**TASK DETAILS:**
What is the number of lines in these entries that include "serine"? Write that number and no other text.

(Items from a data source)

# IBRUTINIB

Organism: Homo sapiens
Source: Enrichr library DGIdb Drug Targets 2024
Set type: protein targets of a drug or compound
Resource: https://dgidb.org/

Genes (15):
- ATM (ATM serine/threonine kinase)
- BLK (BLK proto-oncogene, Src family tyrosine kinase)
- BMX (BMX non-receptor tyrosine kinase)
- BTK (Bruton tyrosine kinase)
- CSF3R (colony stimulating factor 3 receptor)
- EGFR (epidermal growth factor receptor)
- ERBB2 (erb-b2 receptor tyrosine kinase 2)
- FLT3 (fms related receptor tyrosine kinase 3)
- LYN (LYN proto-oncogene, Src family tyrosine kinase)
- MYC (MYC proto-oncogene, bHLH transcription factor)
- MYD88 (MYD88 innate immune signal transduction adaptor)
- PIM1 (Pim-1 proto-oncogene, serine/threonine kinase)
- PLCG2 (phospholipase C gamma 2)
- TP53 (tumor protein p53)
- YES1 (YES proto-oncogene 1, Src family tyrosine kinase)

**TASK RESPONSE:**
2